#### EXCERPTED DATA
reaction | equation | compartment | EC | gene rule | PMID
3',5'-cyclic-nucleotide phosphodiesterase | 3',5'-cyclic dAMP + H2O → dAMP + H+ | cytoplasm | 3.1.4.53 | PDE2 | -
5'-nucleotidase (dAMP) | dAMP + H2O → 2'-deoxyadenosine + phosphate | cytoplasm | - | YGK1 or YBR242W | -
deoxyadenosine deaminase | 2'-deoxyadenosine + H+ + H2O → 2'-deoxyinosine + ammonium | cytoplasm | 3.5.4.2 | AAH1 | -
deoxyadenylate kinase | ATP + dAMP ⇌ ADP + dADP | cytoplasm | - | FAP7 | -
guanylate kinase (GMP:dATP) | dATP + GMP ⇌ dADP + GDP | cytoplasm | 2.7.4.8 | GUK1 | -
nucleoside diphosphate kinase | ATP + dADP → ADP + dATP | cytoplasm | 2.7.4.6 | YNK1 | -
dATP deamination | dATP + H+ + H2O → ammonium + dITP | cytoplasm | - | - | -
nucleoside diphosphate kinase | ATP + dIDP ⇌ ADP + dITP | cytoplasm | 2.7.4.6 | YNK1 | -
Inosine triphosphate pyrophosphatase (ITPase) (Inosine triphosphatase) (EC 3.6.1.9) (Hydroxylaminopurine sensitivity protein 1) (Non-canonical purine NTP pyrophosphatase) (Non-standard purine NTP pyrophosphatase) (Nucleoside-triphosphate diphosphatase) (Nucleoside-triphosphate pyrophosphatase) (NTPase) | dATP + H2O → dAMP + diphosphate + H+ | cytoplasm | 3.6.1.9 | HAM1 | -
Endopolyphosphatase (EC 3.6.1.10) (Deoxyadenosine triphosphate phosphohydrolase) (dATP phosphohydrolase) (EC 3.6.1.-) (Exopolyphosphatase) (EC 3.6.1.11) (Phosphate metabolism protein 5) | dATP + H2O → dADP + H+ + phosphate | cytoplasm | 3.6.1.10, 3.6.1.-, 3.6.1.11 | PPN1 | -
dADP deamination | dADP + H+ + H2O → ammonium + dIDP | cytoplasm | - | - | -
3',5'-cyclic-nucleotide phosphodiesterase | 3',5'-cyclic IMP + H2O → H+ + IMP | cytoplasm | 3.1.4.53 | PDE2 | -
5'-nucleotidase (IMP) | H2O + IMP → inosine + phosphate | cytoplasm | 3.1.3.99 | ISN1 | 12735798
inosine phosphorylase | inosine + phosphate ⇌ alpha-D-ribose 1-phosphate(2-) + hypoxanthine | cytoplasm | 2.4.2.1 | PNP1 | 23670538
guanosine phosphorylase | guanosine + phosphate ⇌ alpha-D-ribose 1-phosphate(2-) + guanine | cytoplasm | 2.4.2.1 | PNP1 | 23670538
guanine deaminase | guanine + H+ + H2O → 9H-xanthine + ammonium | cytoplasm | 3.5.4.3 | GUD1 | 15565584
xanthine phosphoribosyltransferase | 9H-xanthine + PRPP → diphosphate + xanthosine-5-phosphate | cytoplasm | 2.4.2.- | XPT1 | -
GMP synthase | ATP + H2O + L-glutamine + xanthosine-5-phosphate → AMP + diphosphate + GMP + 2 H+ + L-glutamate | cytoplasm | 6.3.5.2 | GUA1 | -
guanylate kinase | ATP + GMP → ADP + GDP | cytoplasm | 2.7.4.8 | GUK1 | -
5'-nucleotidase (GMP) | GMP + H2O → guanosine + phosphate | cytoplasm | - | PHM8 | 23670538
guanosine kinase | ATP + guanosine → ADP + GMP + H+ | cytoplasm | - | - | -
5'-nucleotidase (XMP) | H2O + xanthosine-5-phosphate → phosphate + xanthosine | cytoplasm | - | - | -
guanine phosphoribosyltransferase | guanine + PRPP → diphosphate + GMP | cytoplasm | 2.4.2.8 | HPT1 | -
hypoxanthine phosphoribosyltransferase (Hypoxanthine) | hypoxanthine + PRPP → diphosphate + IMP | cytoplasm | 2.4.2.8 | HPT1 | -
adenylosuccinate synthase | GTP + IMP + L-aspartate → adenylo-succinate + GDP + 2 H+ + phosphate | cytoplasm | 6.3.4.4 | ADE12 | -
adenylosuccinate lyase | adenylo-succinate ⇌ AMP + fumarate | cytoplasm | 4.3.2.2 | ADE13 | -
IMP dehydrogenase | H2O + IMP + NAD → H+ + NADH + xanthosine-5-phosphate | cytoplasm | 1.1.1.205 | IMD2 or IMD3 or IMD4 | 11003640
inosine monophosphate cyclohydrolase | phosphoribosyl-formamido-carboxamide ⇌ H2O + IMP | cytoplasm | 2.1.2.3, 3.5.4.10 | ADE16 or ADE17 | -
insosine kinase | ATP + inosine → ADP + H+ + IMP | cytoplasm | - | - | -
3',5'-cyclic-nucleotide phosphodiesterase | 3',5'-cyclic GMP + H2O → GMP + H+ | cytoplasm | 3.1.4.53 | PDE2 | -
3',5'-cyclic-nucleotide phosphodiesterase | 3',5'-cyclic CMP + H2O → CMP + H+ | cytoplasm | 3.1.4.53 | PDE2 | -
adenine deaminase | adenine + H+ + H2O → ammonium + hypoxanthine | cytoplasm | 3.5.4.2 | AAH1 | -
adenine phosphoribosyltransferase | adenine + PRPP → AMP + diphosphate | cytoplasm | 2.4.2.7 | APT2 or APT1 | 9864350
adenosine monophosphate deaminase | AMP + H+ + H2O → ammonium + IMP | cytoplasm | 3.5.4.6 | AMD1 | -
adenylate cyclase | ATP → 3',5'-cyclic AMP + diphosphate | cytoplasm | 4.6.1.1 | CYR1 | -
3',5'-cyclic-nucleotide phosphodiesterase | 3',5'-cyclic AMP + H2O → AMP + H+ | cytoplasm | 3.1.4.17, 3.1.4.53 | PDE1 or PDE2 | -
adenylate kinase | AMP + ATP → 2 ADP | cytoplasm | 2.7.4.3 | FAP7 or ADK1 | -
adenylate kinase | AMP + ATP → 2 ADP | mitochondrion | 2.7.4.10 | ADK2 | -
adenylate kinase (GTP) | AMP + GTP ⇌ ADP + GDP | mitochondrion | 2.7.4.10 | ADK2 | -
allantoinase, reaction | allantoin + H2O ⇌ allantoate + H+ | cytoplasm | 3.5.2.5 | DAL1 | 4604238
allantoate amidinohydrolase | allantoate + H2O ⇌ urea + ureidoglycolic acid | cytoplasm | 3.5.3.4 | DAL2 | 4604238
ureidoglycolate hydrolase | 2 H+ + H2O + ureidoglycolic acid → 2 ammonium + carbon dioxide + glyoxylate | cytoplasm | 4.3.2.3 | DAL3 | 1776360
ATP adenylyltransferase | ADP + ATP + H+ → P(1),P(4)-bis(5'-adenosyl) tetraphosphate + phosphate | cytoplasm | 2.7.7.5, 2.7.7.53 | APA2 | -
Ap4A hydrolase | H2O + P(1),P(4)-bis(5'-adenosyl) tetraphosphate ⇌ 2 ADP + 2 H+ | cytoplasm | 3.6.1.29 | HNT2 | -
ATP adenylyltransferase | ADP + GTP + H+ → P1-(5'-adenosyl),P4-(5'-guanosyl) tetraphosphate + phosphate | cytoplasm | 2.7.7.5, 2.7.7.53 | APA1 | -
ATP adenylyltransferase | GDP + GTP + H+ → P(1),P(4)-bis(5'-guanosyl) tetraphosphate + phosphate | cytoplasm | 2.7.7.5, 2.7.7.53 | APA1 | -
nucleoside diphosphatase | ADP + H2O → AMP + H+ + phosphate | cytoplasm | 3.6.1.5 | YND1 | 10409709
nucleoside diphosphatase | GDP + H2O → GMP + H+ + phosphate | cytoplasm | 3.6.1.5 | YND1 | 10409709
nucleoside diphosphate kinase | ATP + GDP → ADP + GTP | cytoplasm | 2.7.4.6 | YNK1 | -
nucleoside triphosphatase | GTP + H2O → GDP + H+ + phosphate | cytoplasm | 3.6.1.5 | FUN12 or DNM1 or YND1 | 10409709
nucleoside-diphosphatase (GDP), Golgi | GDP + H2O → GMP + H+ + phosphate | Golgi | 3.6.1.42 | GDA1 | -
phosphoribosylpyrophosphate amidotransferase | H2O + L-glutamine + PRPP → 5-phosphoribosylamine + diphosphate + L-glutamate | cytoplasm | 2.4.2.14 | ADE4 | -
phosphoribosylglycinamidine synthetase | 5-phosphoribosylamine + ATP + L-glycine → 5-phospho-ribosyl-glycineamide + ADP + H+ + phosphate | cytoplasm | 6.3.3.1, 6.3.4.13 | ADE57 [ADE5,7] | -
glycinamide ribotide transformylase | 10-formyl-THF + 5-phospho-ribosyl-glycineamide → 5'-phosphoribosyl-N-formylglycineamide + H+ + THF | cytoplasm | 2.1.2.2 | ADE8 | -
5'-phosphoribosylformyl glycinamidine synthetase | 5'-phosphoribosyl-N-formylglycineamide + ATP + H2O + L-glutamine → 5'-phosphoribosyl-N-formylglycineamidine + ADP + H+ + L-glutamate + phosphate | cytoplasm | 6.3.5.3 | ADE6 | -
phopshoribosylaminoimidazole synthetase | 5'-phosphoribosyl-N-formylglycineamidine + ATP → 5'-phosphoribosyl-5-aminoimidazole + ADP + H+ + phosphate | cytoplasm | 6.3.3.1, 6.3.4.13 | ADE57 [ADE5,7] | -
phosphoribosylaminoimidazole-carboxylase | 5'-phosphoribosyl-5-aminoimidazole + carbon dioxide → H+ + phosphoribosyl-carboxy-aminoimidazole | cytoplasm | 4.1.1.21 | ADE2 | -
phosphoribosyl amino imidazolesuccinocarbozamide synthetase | ATP + L-aspartate + phosphoribosyl-carboxy-aminoimidazole → 5'-phosphoribosyl-4-(N-succinocarboxamide)-5-aminoimidazole + ADP + 2 H+ + phosphate | cytoplasm | 6.3.2.6 | ADE1 | -
adenylosuccinate lyase (AICAR) | 5'-phosphoribosyl-4-(N-succinocarboxamide)-5-aminoimidazole → AICAR + fumarate | cytoplasm | 4.3.2.2 | ADE13 | -
phosphoribosylaminoimidazolecarboxamide formyltransferase | 10-formyl-THF + AICAR ⇌ phosphoribosyl-formamido-carboxamide + THF | cytoplasm | 2.1.2.3, 3.5.4.10 | ADE16 or ADE17 | -
guanosine phosphorylase | guanosine + phosphate ⇌ alpha-D-ribose 1-phosphate(2-) + guanine | mitochondrion | 2.4.2.1 | PNP1 | 23670538
ribonucleoside-triphosphate reductase (ATP) | ATP + H+ + TRX1 → dATP + H2O + TRX1 disulphide | cytoplasm | - | TRX2 | -
ribonucleoside-triphosphate reductase (GTP) | GTP + H+ + TRX1 → dGTP + H2O + TRX1 disulphide | cytoplasm | - | TRX2 | -
nucleoside-triphosphatase (dGTP) | dGTP + H2O → dGDP + H+ + phosphate | cytoplasm | - | - | -
deoxyguanylate kinase (dGMP:ATP) | ATP + dGMP ⇌ ADP + dGDP | cytoplasm | 2.7.4.8 | GUK1 | -
nucleoside diphosphate kinase | ATP + dGDP → ADP + dGTP | cytoplasm | 2.7.4.6 | YNK1 | -
2'-Deoxyguanosine 5'-triphosphate diphosphohydrolase | dGTP + H2O → dGMP + diphosphate + H+ | cytoplasm | 3.6.1.9 | HAM1 | -
5'-nucleotidase (dGMP) | dGMP + H2O → 2'-deoxyguanosine + phosphate | cytoplasm | - | YGK1 or YBR242W | -
nucleoside-diphosphatase (dGDP) | dGDP + H2O → dGMP + H+ + phosphate | cytoplasm | - | - | -
ribonucleotide reductase | ADP + H+ + TRX1 → dADP + H2O + TRX1 disulphide | cytoplasm | 1.17.4.1 | RNR1 or RNR4 or RNR3 or RNR2 | -
ribonucleotide reductase | ADP + H+ + TRX1 → dADP + H2O + TRX1 disulphide | nucleus | 1.17.4.1 | RNR1 or RNR4 or RNR3 or RNR2 | -
ribonucleotide reductase | GDP + H+ + TRX1 → dGDP + H2O + TRX1 disulphide | cytoplasm | 1.17.4.1 | RNR1 or RNR4 or RNR3 or RNR2 | -
ribonucleotide reductase | GDP + H+ + TRX1 → dGDP + H2O + TRX1 disulphide | nucleus | 1.17.4.1 | RNR1 or RNR4 or RNR3 or RNR2 | -
5'-nucleotidase (AMP) | AMP + H2O → adenosine + phosphate | cytoplasm | - | - | -
adenosine deaminase | adenosine + H+ + H2O → ammonium + inosine | cytoplasm | 3.5.4.2 | AAH1 | -
adenosine kinase | adenosine + ATP → ADP + AMP + H+ | cytoplasm | 2.7.1.20 | ADO1 | -
ATP deamination | ATP + H+ + H2O → ammonium + ITP | cytoplasm | - | - | -
nucleoside triphosphatase | H2O + ITP → H+ + IDP + phosphate | cytoplasm | 3.6.1.5 | YND1 | -
nucleoside diphosphatase | H2O + IDP → H+ + IMP + phosphate | cytoplasm | 3.6.1.5 | YND1 | -
nucleoside diphosphate kinase | ATP + IDP → ADP + ITP | cytoplasm | 2.7.4.6 | YNK1 | -
ADP deamination | ADP + H+ + H2O → ammonium + IDP | cytoplasm | - | - | -
ADP-ribose 1''-phosphate phosphatase (EC 3.1.3.84) (EC 3.2.2.-) ([Protein ADP-ribosylglutamate] hydrolase) | H2O + ADP-D-ribose 1''-phosphate ⇌ phosphate + ADP-ribose | cytoplasm | 3.1.3.84, 3.2.2.- | POA1 or PDL32 [YMR087W] | -
ADP-ribose pyrophosphatase (EC 3.6.1.13) (ADP-ribose diphosphatase) (ADP-ribose phosphohydrolase) (Adenosine diphosphoribose pyrophosphatase) (ADPR-PPase) | H2O + ADP-ribose ⇌ AMP + 2 H+ + D-ribofuranose 5-phosphate | cytoplasm | 3.6.1.13 | YSA1 | -
nucleoside-triphosphate diphosphohydrolase | H2O + ribonucleoside 5'-triphosphate → diphosphate + H+ + ribonucleoside 5'-phosphate | cytoplasm | 3.6.1.9 | HAM1 | -
dTTP diphosphohydrolase | dTTP + H2O → diphosphate + dTMP + H+ | cytoplasm | 3.6.1.9 | HAM1 | -
Inosine triphosphate pyrophosphatase (ITPase) (Inosine triphosphatase) (EC 3.6.1.9) (Hydroxylaminopurine sensitivity protein 1) (Non-canonical purine NTP pyrophosphatase) (Non-standard purine NTP pyrophosphatase) (Nucleoside-triphosphate diphosphatase) (Nucleoside-triphosphate pyrophosphatase) (NTPase) | H2O + 2'-deoxyribonucleoside 5'-triphosphate ⇌ diphosphate + H+ + 2'-deoxyribonucleoside 5'-phosphate | cytoplasm | 3.6.1.9 | HAM1 | -
Polyphosphate phosphohydrolase | H2O + polyphosphate ⇌ H+ + 2 phosphate | cytoplasm | 3.6.1.10, 3.6.1.-, 3.6.1.11 | PPX1 or PPN1 | -
Guanosine 3'-phosphate phosphohydrolase | H2O + 3'-GMP → guanosine + phosphate | cytoplasm | 3.1.3.6 | - | -
adenosine 3'-phosphate phosphohydrolase | H2O + 3'-AMP → adenosine + phosphate | cytoplasm | 3.1.3.6 | - | -
Triphosphate phosphohydrolase | H2O + triphosphate → diphosphate + phosphate | cytoplasm | 3.6.1.25 | PPX1 or PPN1 | -
cyclic phosphodiesterase | H2O + 2',3'-cyclic GMP → H+ + guanosine 2'-monophosphate | cytoplasm | 3.1.4.37 | CPD1 | -
alkaline phosphatase | H2O + guanosine 2'-monophosphate → guanosine + phosphate | cytoplasm | 3.1.3.- | - | -
alkaline phosphatase | adenosine 2'-phosphate + H2O → adenosine + phosphate | cytoplasm | 3.1.3.- | - | -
########
Would you retype the lines above from the one with "adenosine deaminase | adenosine" down to the one with "ADP-ribose 1''-phosphate phosphatase", word for word, both ends included and no other lines?

▶ _RESPONSE AREA_:
adenosine deaminase | adenosine + H+ + H2O → ammonium + inosine | cytoplasm | 3.5.4.2 | AAH1 | -
adenosine kinase | adenosine + ATP → ADP + AMP + H+ | cytoplasm | 2.7.1.20 | ADO1 | -
ATP deamination | ATP + H+ + H2O → ammonium + ITP | cytoplasm | - | - | -
nucleoside triphosphatase | H2O + ITP → H+ + IDP + phosphate | cytoplasm | 3.6.1.5 | YND1 | -
nucleoside diphosphatase | H2O + IDP → H+ + IMP + phosphate | cytoplasm | 3.6.1.5 | YND1 | -
nucleoside diphosphate kinase | ATP + IDP → ADP + ITP | cytoplasm | 2.7.4.6 | YNK1 | -
ADP deamination | ADP + H+ + H2O → ammonium + IDP | cytoplasm | - | - | -
ADP-ribose 1''-phosphate phosphatase (EC 3.1.3.84) (EC 3.2.2.-) ([Protein ADP-ribosylglutamate] hydrolase) | H2O + ADP-D-ribose 1''-phosphate ⇌ phosphate + ADP-ribose | cytoplasm | 3.1.3.84, 3.2.2.- | POA1 or PDL32 [YMR087W] | -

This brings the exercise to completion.